“Talk all you want,” he answered with immense gentleness. “I’m here.”

“I can’t understand it even now, but he would not see me,” she broke out. “I was half mad. I wrote, and he would not answer. I went to his chambers when I heard he was going to leave England. I went to beg him to take me with him, married or unmarried. I would have gone on my knees to him. He was gone! Oh, why? Why?”

“You didn’t think he’d gone because he didn’t love you?” he asked her quite literally and unsentimentally. “You knew better than that?”

“How could I be sure of anything? When he left the room that awful night he would not look at me! He would not look at me!”

“Since I’ve been here I’ve been reading a lot of novels, and I’ve found out a lot of things about fellows that are not the common, practical kind. Now, he wasn’t. He’d lived pretty much like a fellow in a novel, I guess. What’s struck me about that sort is that they think they have to make noble sacrifices, and they’ll just walk all over a woman because they won’t do anything to hurt her. There’s not a bit of sense in it, but that was what he was doing. He believed he was doing the square thing by you, and you may bet your life it hurt him like hell. I beg your pardon; but that’s the word—just plain hell.”

“I was only a girl. He was like iron. He went away alone. He was killed, and when he was dead the truth was told.”

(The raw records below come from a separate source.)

10630. KLMA 40539 GPI G6 M8 GNG G4 mature GLER COPI formation Arf1p Gea1p Gea2p Rer1p Erd2p Cop1p Sec26p Sec27p Sec21p Ret2p Sec28p Ret3p
   2 H2O [cytoplasm] + 2 GTP [cytoplasm] + KLMA 40539 GPI G6 M8 GNG G4 mature[Golgi] [Golgi] -> 2 H+ [cytoplasm] + 2 phosphate [cytoplasm] + 2 GDP [cytoplasm] + KLMA 40539 GPI G6 M8 GNG G4 mature COPI G1 [cytoplasm]

10631. KLMA 40539 GPI G6 M8 GNG G4 mature GLER COPI uncoating and fission Rer1p Ret2p Cop1p Sec27p Sec21p Bet1p
   KLMA 40539 GPI G6 M8 GNG G4 mature COPI G1 [cytoplasm] -> KLMA_40539_mature [endoplasmic reticulum]

10632. KLMA_40539_GPI_G6_M8_GNG_G4_mature_GLER3_final demand
   KLMA_40539_mature [endoplasmic reticulum] -> KLMA_40539_folding [endoplasmic reticulum membrane]

10633. r_0876_fwd_complex_formation
   KLMA_40539_folding [endoplasmic reticulum membrane] -> r 0876 fwd complex [cytoplasm]

10634. r_0876_rvs_complex_formation
   KLMA_40539_folding [endoplasmic reticulum membrane] -> r 0876 rvs complex [cytoplasm]

10635. r_0885_fwd_complex_formation
   KLMA_40539_folding [endoplasmic reticulum membrane] -> r 0885 fwd complex [cytoplasm]

10636. r_0885_rvs_complex_formation
   KLMA_40539_folding [endoplasmic reticulum membrane] -> r 0885 rvs complex [cytoplasm]

10637. KLMA_40569 Signal peptidase
   H2O [cytoplasm] + KLMA 40569 translocate 3 [cytoplasm] -> KLMA_40569 [endoplasmic reticulum] + KLMA_40569_sp [endoplasmic reticulum]

10638. KLMA_40569_ERNG_NG_OSTC_complex ER N-glycosylation
   3 Glucose(3)Mannose(9)GlucoseNAc(2)-PP-dolichol [endoplasmic reticulum] + KLMA_40569 [endoplasmic reticulum] -> 3 dolichyl phosphate[endoplasmic reticulum] + KLMA_40569_G3M9 [endoplasmic reticulum]

10639. KLMA_40569_export sp to cytosol
   KLMA_40569_sp [endoplasmic reticulum] -> KLMA 40569 sp [cytoplasm]

10640. KLMA_40569_M9_Survaliancecplx formation of misfoled protein_Yos9p_Hrd1p_Hrd3p
   8 Ubiquitin for Transfer [cytoplasm] + KLMA_40569_M9_misf_G5 [endoplasmic reticulum] -> 8 Ubiquitin [cytoplasm] + KLMA 40569 M9 misf G6 [cytoplasm]

10641. KLMA 40569 M9 ERAD sec Dsk2p Rad23p Png1p Uba1p complex
   KLMA 40569 M9 misf G6 [cytoplasm] -> 6 N-acetyl-alpha-D-glucosamine 1-phosphate [cytoplasm] + 21 D-mannose [endoplasmic reticulum] + KLMA 40569 misfolding [cytoplasm]

10642. KLMA 40569 M8 GNG G4 mature LDSV Arf1p Sec3p Sec5p Sec6p Sec8p Sec10p Sec15p Exo70p Exo84p Sec4p Chc1p Clc1p
   H2O [cytoplasm] + GTP [cytoplasm] + KLMA 40569 M8 GNG G4 mature[Golgi] [Golgi] -> H+ [cytoplasm] + phosphate [cytoplasm] + GDP [cytoplasm] + KLMA_40569_folding [cell envelope]

10643. r_1591_2_fwd_complex_formation
   KLMA_40569_folding [cell envelope] -> r 1591 2 fwd complex [cytoplasm]

10644. r_1591_2_rvs_complex_formation
   KLMA_40569_folding [cell envelope] -> r 1591 2 rvs complex [cytoplasm]

10645. KLMA_40573_Post_translation_PSTA_sec_BIP_NEFS_complex
   21 ATP [cytoplasm] + 21 H2O [cytoplasm] + KLMA 40573 translocate 3 [cytoplasm] -> 21 H+ [cytoplasm] + 21 ADP [cytoplasm] + 21 phosphate [cytoplasm] + KLMA_40573 [endoplasmic reticulum]

10646. KLMA_40573_ERADM_sec_Sbh1p_Sss1p_Ssh1p_Cdc48p_Ubx2p_Ufd1p_Npl4p_complex
   8 Ubiquitin for Transfer [cytoplasm] + KLMA_40573_misf_G5 [endoplasmic reticulum] -> 8 Ubiquitin [cytoplasm] + KLMA 40573 misf G6 [cytoplasm]
[Leucine biosynthesis, 2-oxoisovalerate => 2-oxoisocaproate (module M00432, complete in this genome)]
Step 1: 3-Methyl-2-oxobutanoic acid + Acetyl-CoA <=> alpha-Isopropylmalate. alpha-Isopropylmalate + CoA <=> Acetyl-CoA + 3-Methyl-2-oxobutanoic acid + H2O (R01213, EC 2.3.3.13). Catalysed by 2-isopropylmalate synthase: Syncc9605_1939.
Step 2: alpha-Isopropylmalate => (2R,3S)-3-Isopropylmalate. alpha-Isopropylmalate <=> 2-Isopropylmaleate + H2O (R03968, EC 4.2.1.33). Catalysed by 3-isopropylmalate/(R)-2-methylmalate dehydratase large subunit: Syncc9605_0256; 3-isopropylmalate/(R)-2-methylmalate dehydratase small subunit: Syncc9605_0257. Then: (2R,3S)-3-Isopropylmalate <=> 2-Isopropylmaleate + H2O (R04001, EC 4.2.1.33). Catalysed by 3-isopropylmalate/(R)-2-methylmalate dehydratase large subunit: Syncc9605_0256; 3-isopropylmalate/(R)-2-methylmalate dehydratase small subunit: Syncc9605_0257.
Step 3: (2R,3S)-3-Isopropylmalate <=> 4-Methyl-2-oxopentanoate. (2R,3S)-3-Isopropylmalate + NAD+ <=> (2S)-2-Isopropyl-3-oxosuccinate + NADH + H+ (R04426, EC 1.1.1.85). Catalysed by 3-isopropylmalate dehydrogenase: Syncc9605_1865. Then: 4-Methyl-2-oxopentanoate + CO2 <=> (2S)-2-Isopropyl-3-oxosuccinate (R01652). Non-enzymatic.

[Fatty acid biosynthesis, initiation (module M00082, complete in this genome)]
Step 1: Acetyl-CoA <=> Malonyl-CoA. ATP + Acetyl-CoA + HCO3- <=> ADP + Orthophosphate + Malonyl-CoA (R00742, EC 6.4.1.2). Catalysed by acetyl-CoA carboxylase, biotin carboxylase subunit: Syncc9605_2259; acetyl-CoA carboxylase carboxyl transferase subunit alpha: Syncc9605_0730; acetyl-CoA carboxylase carboxyl transferase subunit beta: Syncc9605_1860; acetyl-CoA carboxylase biotin carboxyl carrier protein: Syncc9605_0034.
Step 2: Malonyl-CoA <=> Malonyl-[acyl-carrier protein]. Malonyl-CoA + Acyl-carrier protein <=> CoA + Malonyl-[acyl-carrier protein] (R01626, EC 2.3.1.39). Catalysed by [acyl-carrier-protein] S-malonyltransferase: Syncc9605_2387.
Step 3: From the substrate of step 1: Acetyl-CoA <=> Acetyl-[acyl-carrier protein]. Reaction R01624. No gene of this genome is placed on this step.
Step 4: Acetyl-[acyl-carrier protein] + Malonyl-[acyl-carrier protein] <=> Acetoacetyl-[acp]. Reaction R04355 (Syncc9605_0125, Syncc9605_2213), as in step 1 of module M00083.
- Alternative to steps 3-4: Acetyl-CoA + Malonyl-[acyl-carrier protein] <=> Acetoacetyl-[acp]. Acetyl-CoA + Malonyl-[acyl-carrier protein] <=> Acetoacetyl-[acp] + CoA + CO2 (R10707, EC 2.3.1.180). Catalysed by 3-oxoacyl-[acyl-carrier-protein] synthase III: Syncc9605_2386.

[dTDP-L-Rha biosynthesis, Glc-1P => dTDP-L-Rha (module M00793, complete in this genome)]
Step 1: D-Glucose 1-phosphate <=> dTDP-glucose. dTTP + D-Glucose 1-phosphate <=> Diphosphate + dTDP-glucose (R02328, EC 2.7.7.24). Catalysed by glucose-1-phosphate thymidylyltransferase: Syncc9605_2032.
Step 2: dTDP-glucose <=> dTDP-4-oxo-6-deoxy-D-glucose. dTDP-glucose <=> dTDP-4-oxo-6-deoxy-D-glucose + H2O (R06513, EC 4.2.1.46). Catalysed by dTDP-glucose 4,6-dehydratase: Syncc9605_2035.
Step 3: dTDP-4-oxo-6-deoxy-D-glucose <=> dTDP-4-dehydro-beta-L-rhamnose (R06514, EC 5.1.3.13). Catalysed by dTDP-4-dehydrorhamnose 3,5-epimerase: Syncc9605_2033.
Step 4: dTDP-4-dehydro-beta-L-rhamnose <=> dTDP-L-rhamnose. dTDP-L-rhamnose + NADP+ <=> dTDP-4-dehydro-beta-L-rhamnose + NADPH + H+ (R02777, EC 1.1.1.133). Catalysed by dTDP-4-dehydrorhamnose reductase: Syncc9605_2034.

[Lipoic acid biosynthesis, plants and bacteria, octanoyl-ACP => dihydrolipoyl-E2/H (module M00881, complete in this genome)]
Step 1: Octanoyl-[acp] <=> [Lipoyl-carrier protein E2]-N6-octanoyl-L-lysine. Octanoyl-[acp] + Lipoyl-carrier protein E2 <=> [Lipoyl-carrier protein E2]-N6-octanoyl-L-lysine + Acyl-carrier protein (R12427, EC 2.3.1.181). Catalysed by lipoyl(octanoyl) transferase: Syncc9605_2012.
Step 2: [Lipoyl-carrier protein E2]-N6-octanoyl-L-lysine <=> Enzyme N6-(dihydrolipoyl)lysine. [Lipoyl-carrier protein E2]-N6-octanoyl-L-lysine + [Fe-S] cluster scaffold protein carrying a [4Fe-4S]2+ cluster + 2 S-Adenosyl-L-methionine + 2 Reduced [2Fe-2S] ferredoxin + 8 H+ <=> Enzyme N6-(dihydrolipoyl)lysine + [Fe-S] cluster scaffold protein + 2 Hydrogen sulfide + 4 Fe2+ + 2 L-Methionine + 2 5'-Deoxyadenosine + 2 Oxidized [2Fe-2S] ferredoxin (R12423, EC 2.8.1.8). Catalysed by lipoyl synthase: Syncc9605_0328, Syncc9605_1638.
Step 3: From the substrate of step 1: Octanoyl-[acp] <=> [Glycine cleavage system H]-N6-octanoyl-L-lysine. Octanoyl-[acp] + Glycine cleavage system H <=> [Glycine cleavage system H]-N6-octanoyl-L-lysine + Acyl-carrier protein (R12428, EC 2.3.1.181). Catalysed by lipoyl(octanoyl) transferase: Syncc9605_2012.
Step 4: [Glycine cleavage system H]-N6-octanoyl-L-lysine <=> Dihydrolipoylprotein. [Glycine cleavage system H]-N6-octanoyl-L-lysine + [Fe-S] cluster scaffold protein carrying a [4Fe-4S]2+ cluster + 2 S-Adenosyl-L-methionine + 2 Reduced [2Fe-2S] ferredoxin + 8 H+ <=> Dihydrolipoylprotein + [Fe-S] cluster scaffold protein + 2 Hydrogen sulfide + 4 Fe2+ + 2 L-Methionine + 2 5'-Deoxyadenosine + 2 Oxidized [2Fe-2S] ferredoxin (R12424, EC 2.8.1.8). Catalysed by lipoyl synthase: Syncc9605_0328, Syncc9605_1638.
Cardiolipin Biosynthesis CL(22:6(4Z,7Z,10Z,13Z,16Z,19Z)/18:1(9Z)/22:6(4Z,7Z,10Z,13Z,16Z,19Z)/18:2(9Z,12Z)) (SMP0080388, PW081404)

Organism: Bos taurus
Category: Metabolic

Description
Cardiolipin (CL) is an important component of the inner mitochondrial membrane where it constitutes about 20% of the total lipid composition. It is essential for the optimal function of numerous enzymes that are involved in mitochondrial energy metabolism. (Wikipedia) Cardiolipin biosynthesis occurs mainly in the mitochondria, but there also exists an alternative synthesis route for CDP-diacylglycerol that takes place in the endoplasmic reticulum. This second route may supplement this pathway. All membrane-localized enzymes are coloured dark green in the image. First, dihydroxyacetone phosphate (or glycerone phosphate) from glycolysis is used by the cytosolic enzyme glycerol-3-phosphate dehydrogenase [NAD(+)] to synthesize sn-glycerol 3-phosphate. Second, the mitochondrial outer membrane enzyme glycerol-3-phosphate acyltransferase esterifies an acyl-group to the sn-1 position of sn-glycerol 3-phosphate to form 1-acyl-sn-glycerol 3-phosphate (lysophosphatidic acid or LPA). Third, the enzyme 1-acyl-sn-glycerol-3-phosphate acyltransferase converts LPA into phosphatidic acid (PA or 1,2-diacyl-sn-glycerol 3-phosphate) by esterifying an acyl-group to the sn-2 position of the glycerol backbone. PA is then transferred to the inner mitochondrial membrane to continue cardiolipin synthesis. Fourth, magnesium-dependent phosphatidate cytidylyltransferase catalyzes the conversion of PA into CDP-diacylglycerol. Fifth, CDP-diacylglycerol--glycerol-3-phosphate 3-phosphatidyltransferase synthesizes phosphatidylglycerophosphate (PGP). Sixth, phosphatidylglycerophosphatase and protein-tyrosine phosphatase dephosphorylates PGP to form phosphatidylglycerol (PG). Last, cardiolipin synthase catalyzes the synthesis of cardiolipin by transferring a phosphatidyl group from a second CDP-diacylglycerol to PG. It requires a divalent metal cation cofactor.

Reactions
1. NADH + Dihydroxyacetone phosphate + Hydrogen Ion => NAD + Glycerol 3-phosphate; catalyst: Glycerol-3-phosphate dehydrogenase [NAD(+)], cytoplasmic (GPD1)
2. Docosahexaenoyl-CoA + Glycerol 3-phosphate => Coenzyme A + LPA(22:6(4Z,7Z,10Z,13Z,16Z,19Z)/0:0); catalyst: Dihydroxyacetone phosphate acyltransferase (GNPAT)
3. Oleoyl-CoA + LPA(22:6(4Z,7Z,10Z,13Z,16Z,19Z)/0:0) => Coenzyme A + PA(22:6(4Z,7Z,10Z,13Z,16Z,19Z)/18:1(9Z)); catalyst: 1-acyl-sn-glycerol-3-phosphate acyltransferase delta (AGPAT4)
4. Transport: PA(22:6(4Z,7Z,10Z,13Z,16Z,19Z)/18:1(9Z)) [Mitochondrial Outer Membrane] => PA(22:6(4Z,7Z,10Z,13Z,16Z,19Z)/18:1(9Z)) [Mitochondrial Inner Membrane]
5. Cytidine triphosphate + PA(22:6(4Z,7Z,10Z,13Z,16Z,19Z)/18:1(9Z)) => CDP-DG(22:6(4Z,7Z,10Z,13Z,16Z,19Z)/18:1(9Z)) + Pyrophosphate; catalyst: Phosphatidate cytidylyltransferase 2 (CDS2); EC 2.7.7.41
6. CDP-DG(22:6(4Z,7Z,10Z,13Z,16Z,19Z)/18:1(9Z)) + Glycerol 3-phosphate => Cytidine monophosphate + PGP(22:6(4Z,7Z,10Z,13Z,16Z,19Z)/18:1(9Z)); catalyst: CDP-diacylglycerol--glycerol-3-phosphate 3-phosphatidyltransferase, mitochondrial (PGS1); EC 2.7.8.5
7. Water + PGP(22:6(4Z,7Z,10Z,13Z,16Z,19Z)/18:1(9Z)) => PG(22:6(4Z,7Z,10Z,13Z,16Z,19Z)/18:1(9Z)) + Phosphate; catalyst: Protein tyrosine phosphatase, mitochondrial 1 (PTPMT1)
8. CDP-DG(22:6(4Z,7Z,10Z,13Z,16Z,19Z)/18:2(9Z,12Z)) + PG(22:6(4Z,7Z,10Z,13Z,16Z,19Z)/18:1(9Z)) => Cytidine monophosphate + CL(22:6(4Z,7Z,10Z,13Z,16Z,19Z)/18:1(9Z)/22:6(4Z,7Z,10Z,13Z,16Z,19Z)/18:2(9Z,12Z)); catalyst: CRLS1 protein (CRLS1)

Linked pathways
Glycolysis via Dihydroxyacetone phosphate

Proteins
Glycerol-3-phosphate dehydrogenase [NAD(+)], cytoplasmic (GPD1, Q5EA88); Phosphatidate cytidylyltransferase 2 (CDS2, A0JNC1); Dihydroxyacetone phosphate acyltransferase (GNPAT, A4IF87); CDP-diacylglycerol--glycerol-3-phosphate 3-phosphatidyltransferase, mitochondrial (PGS1, Q2KJ28); CRLS1 protein (CRLS1, A5PJS7); Protein tyrosine phosphatase, mitochondrial 1 (PTPMT1, Q2NKZ7); 1-acyl-sn-glycerol-3-phosphate acyltransferase delta (AGPAT4, Q5E9R2)

Metabolites
CDP-DG(22:6(4Z,7Z,10Z,13Z,16Z,19Z)/18:1(9Z)); CDP-DG(22:6(4Z,7Z,10Z,13Z,16Z,19Z)/18:2(9Z,12Z)); CL(22:6(4Z,7Z,10Z,13Z,16Z,19Z)/18:1(9Z)/22:6(4Z,7Z,10Z,13Z,16Z,19Z)/18:2(9Z,12Z)); Coenzyme A; Cytidine monophosphate; Cytidine triphosphate; Dihydroxyacetone phosphate; Docosahexaenoyl-CoA; Glycerol 3-phosphate; Hydrogen Ion; LPA(22:6(4Z,7Z,10Z,13Z,16Z,19Z)/0:0); NAD; NADH; Oleoyl-CoA; PA(22:6(4Z,7Z,10Z,13Z,16Z,19Z)/18:1(9Z)); PG(22:6(4Z,7Z,10Z,13Z,16Z,19Z)/18:1(9Z)); PGP(22:6(4Z,7Z,10Z,13Z,16Z,19Z)/18:1(9Z)); Phosphate; Pyrophosphate; Water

“That’s what I’ve remembered,” he said quite slowly, “every time I’ve looked at you. By gee! I’d have stood anything from a woman that had suffered as much as that.”

It made her cry, his genuineness, and she did not care in the least that the tears streamed down her cheeks. How he had stood things! How he had borne, in that odd, unimpressive way, insolence and arrogance for which she ought to have been blackballed by decent society! She could scarcely bear it.

“Oh! to think it should have been you,” she wept, “just you who understood!”

“Well,” he answered speculatively, “I mightn’t have understood as well if it hadn’t been for Ann. By jinks! I used to lie awake at night sometimes, thinking, ‘Supposing it had been Ann and me!’ That’s why I understood.”